Итого: чем чреват перегрев для населения

А. З.: Перегрев чреват высокой инфляцией, которая разрушает покупательную способность сбережений и доходов и влечет за собой период высоких процентных ставок. Но и перегрев, и связанные с ним высокие ставки – временное явление. А вот цены если уже выросли, то выросли навсегда. Поэтому временный период высоких ставок гораздо лучше, чем непрерывный рост цен при высокой инфляции, и нужно выйти из состояния перегрева, не откладывая это в долгий ящик.
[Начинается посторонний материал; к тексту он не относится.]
MNXR181937: aldehyde dehydrogenase [NAD(P)+]

Reaction: (11E,13E)-icosa-11,13-dienoate + NADPH = NADP(+) + dehydroabietadienal + H2O
Not balanced or not checked.
Compounds:
- (11E,13E)-icosa-11,13-dienoate (MNXM40793; metacycM:CPD-9842), C20H35O2, charge -1, SMILES CCCCCC/C=C/C=C/CCCCCCCCCC(=O)[O-]
- NADPH (MNXM738702; chebi:57783), C21H26N7O17P3, charge -4, SMILES NC(=O)C1=CN([C@@H]2O[C@H](COP(=O)([O-])OP(=O)([O-])OC[C@H]3O[C@@H](N4C=NC5=C4N=CN=C5N)[C@H](OP(=O)([O-])[O-])[C@@H]3O)[C@@H](O)[C@H]2O)C=CC1
- NADP(+) (MNXM5; chebi:58349), C21H25N7O17P3, charge -3, SMILES NC(=O)C1=CC=C[N+]([C@@H]2O[C@H](COP(=O)([O-])OP(=O)([O-])OC[C@H]3O[C@@H](N4C=NC5=C4N=CN=C5N)[C@H](OP(=O)([O-])[O-])[C@@H]3O)[C@@H](O)[C@H]2O)=C1
- dehydroabietadienal (MNXM734770; metacycM:CPD-8724), C20H28O, charge 0, SMILES CC(C)C1=CC=C2C(=C1)CCC1[C@](C)(C=O)CCC[C@]21C
- H2O (WATER; mnx:WATER), H2O, charge 0, SMILES [H]O[H]
EC numbers: 1.2.1.5 (aldehyde dehydrogenase [NAD(P)(+)])

The same reaction in each source database:
- ModelSEED rxn36627 (aldehyde dehydrogenase [NAD(P)+]; ALDEHYDE-DEHYDROGENASE-NADORNOP+-RXN.c.metaexp.CPD-8724_CPD-9842_NADP_NADPH; ALDH; aldehyde:NAD(P)+ oxidoreductase): H2O + NADP + 6 H+ + dehydroabietadienal = NADPH + 11E, 13E-eicosadienoate
Reaction: S-adenosyl-L-homocysteine + H(+) + beta-tocopherol = S-adenosyl-L-methionine + delta-tocopherol
Mass and charge balanced.
Compounds:
- S-adenosyl-L-homocysteine (MNXM1102167; chebi:57856), C14H20N6O5S, charge 0, SMILES NC1=NC=NC2=C1N=CN2[C@@H]1O[C@H](CSCC[C@H]([NH3+])C(=O)[O-])[C@@H](O)[C@H]1O
- H(+) (MNXM1; mnx:PROTON), H, charge 1, SMILES [H+]
- beta-tocopherol (MNXM4488; chebi:47771), C28H48O2, charge 0, SMILES CC1=C2O[C@](C)(CCC[C@H](C)CCC[C@H](C)CCCC(C)C)CCC2=C(C)C(O)=C1
- S-adenosyl-L-methionine (MNXM1363767; chebi:59789), C15H23N6O5S, charge 1, SMILES C[S+](CC[C@H]([NH3+])C(=O)[O-])C[C@H]1O[C@@H](N2C=NC3=C2N=CN=C3N)[C@H](O)[C@@H]1O
- delta-tocopherol (MNXM5121; chebi:47772), C27H46O2, charge 0, SMILES CC1=C2O[C@](C)(CCC[C@H](C)CCC[C@H](C)CCCC(C)C)CCC2=CC(O)=C1

The same reaction in each source database:
- BiGG: S-Adenosyl-L-homocysteine + Beta-Tocopherol + H+ = S-Adenosyl-L-methionine + Delta-Tocopherol
- BiGG: S-Adenosyl-L-homocysteine + H+ + Beta-Tocopherol = S-Adenosyl-L-methionine + Delta-Tocopherol
- KEGG: delta-Tocopherol + S-Adenosyl-L-methionine <=> beta-Tocopherol + S-Adenosyl-L-homocysteine
- MetaCyc: S-adenosyl-L-methionine + delta-tocopherol => S-adenosyl-L-homocysteine + beta-tocopherol + H+
- Rhea: delta-tocopherol + S-adenosyl-L-methionine = beta-tocopherol + S-adenosyl-L-homocysteine + H(+)
- ModelSEED: S-Adenosyl-L-methionine + delta-Tocopherol = S-Adenosyl-homocysteine + H+ + beta-Tocopherol

Names: Delta-tocopherol methyltransferase; Tocopherol O-methyltransferase(2); S-adenosyl-L-methionine:delta-tocopherol 5-O-methyltransferase; R07504; RXN-2562.d; tocopherol C-methyltransferase
EC numbers: 2.1.1.95 (tocopherol C-methyltransferase)
Source identifiers: BiGG TMTD, BiGG TOCOPHOM2, KEGG R07504, MetaCyc RXN-2562, Rhea 37991, ModelSEED rxn07335, ModelSEED rxn23800
MetaNetX MNXR188926
- H2O + ADP-ribose ⇌ AMP + 2 H+ + D-ribofuranose 5-phosphate in the cytoplasm. ADP-ribose pyrophosphatase (EC 3.6.1.13) (ADP-ribose diphosphatase) (ADP-ribose phosphohydrolase) (Adenosine diphosphoribose pyrophosphatase) (ADPR-PPase), encoded by YSA1 [YBR111C]. added after new annotation (PR #142)
- dTTP + H2O → diphosphate + dTMP + H+ in the cytoplasm. dTTP diphosphohydrolase (EC 3.6.1.9), encoded by HAM1 [YJR069C]. added after new annotation (PR #142)
- H2O + 2'-deoxyribonucleoside 5'-triphosphate ⇌ diphosphate + H+ + 2'-deoxyribonucleoside 5'-phosphate in the cytoplasm. Inosine triphosphate pyrophosphatase (ITPase) (Inosine triphosphatase) (EC 3.6.1.9) (Hydroxylaminopurine sensitivity protein 1) (Non-canonical purine NTP pyrophosphatase) (Non-standard purine NTP pyrophosphatase) (Nucleoside-triphosphate diphosphatase) (Nucleoside-triphosphate pyrophosphatase) (NTPase), encoded by HAM1 [YJR069C]. added after new annotation (PR #142)
- H2O + polyphosphate ⇌ H+ + 2 phosphate in the cytoplasm. Polyphosphate phosphohydrolase (EC 3.6.1.10, 3.6.1.-, 3.6.1.11), encoded by PPX1 [YHR201C] or PPN1 [YDR452W]. added after new annotation (PR #142)
- H2O + 3'-GMP → guanosine + phosphate in the cytoplasm. Guanosine 3'-phosphate phosphohydrolase (EC 3.1.3.6), no gene assigned. added after the Biolog update (PR #149); rhea:27862;3'-GMP_P Source
- H2O + 3'-AMP → adenosine + phosphate in the cytoplasm. adenosine 3'-phosphate phosphohydrolase (EC 3.1.3.6), no gene assigned. added after the Biolog update (PR #149); rhea:27898;3'-AMP_P Source
- H2O + triphosphate → diphosphate + phosphate in the cytoplasm. Triphosphate phosphohydrolase (EC 3.6.1.25), encoded by PPX1 [YHR201C] or PPN1 [YDR452W]. added after the Biolog update (PR #149); rhea:14157;triphosphate_P Source
- H2O + 2',3'-cyclic GMP → H+ + guanosine 2'-monophosphate in the cytoplasm. cyclic phosphodiesterase (EC 3.1.4.37), encoded by CPD1 [YGR247W]. added after the Biolog update (PR #149); rhea:37211;guanosine 2'-monophosphate_P Source
- H2O + guanosine 2'-monophosphate → guanosine + phosphate in the cytoplasm. alkaline phosphatase (EC 3.1.3.-), no gene assigned. added after the Biolog update (PR #149); metacyc:RXN-14512;guanosine 2'-monophosphate_P Source
- adenosine 2'-phosphate + H2O → adenosine + phosphate in the cytoplasm. alkaline phosphatase (EC 3.1.3.-), no gene assigned. added after the Biolog update (PR #149); rhea:37343;adenosine 2'-phosphate_P Source
- GTP → 3',5'-cyclic GMP + diphosphate in the cytoplasm. guanylate cyclase (EC 4.6.1.2), encoded by CYR1 [YJL005W]. New rxns from databases curation (PR #304)
# Oxetacaine
KEGG drug group DG00299

[Class]
  Neuropsychiatric agent
  DG02030  Anesthetics
  DG01675  Local anesthetic
  DG01673  Amide type local anesthetic
  DG01675  Local anesthetic
  DG01673  Amide type local anesthetic
  Gastrointestinal agent
  DG01975  Agents for peptic ulcer

[Members]
  D01152  Oxethazaine (JP17/USAN); Oxetacaine (INN)  <JP>
  D08311  Oxetacaine hydrochloride

[Comment]
  ATC code: C05AD06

В период охлаждения ДКП мотивирует больше сберегать, а не потреблять. И этот повышенный уровень нормы сбережений позволяет поддерживать более высокую инвестиционную активность, которая способствует расширению потенциала экономики и закрывает разрыв выпуска со стороны предложения.

О. Ш.: Это не инвестиционный совет, но я думаю, что всем гражданам нужно посмотреть на ставки в банках, особенно в устойчивых банках, и использовать момент, чтобы заработать на депозитах.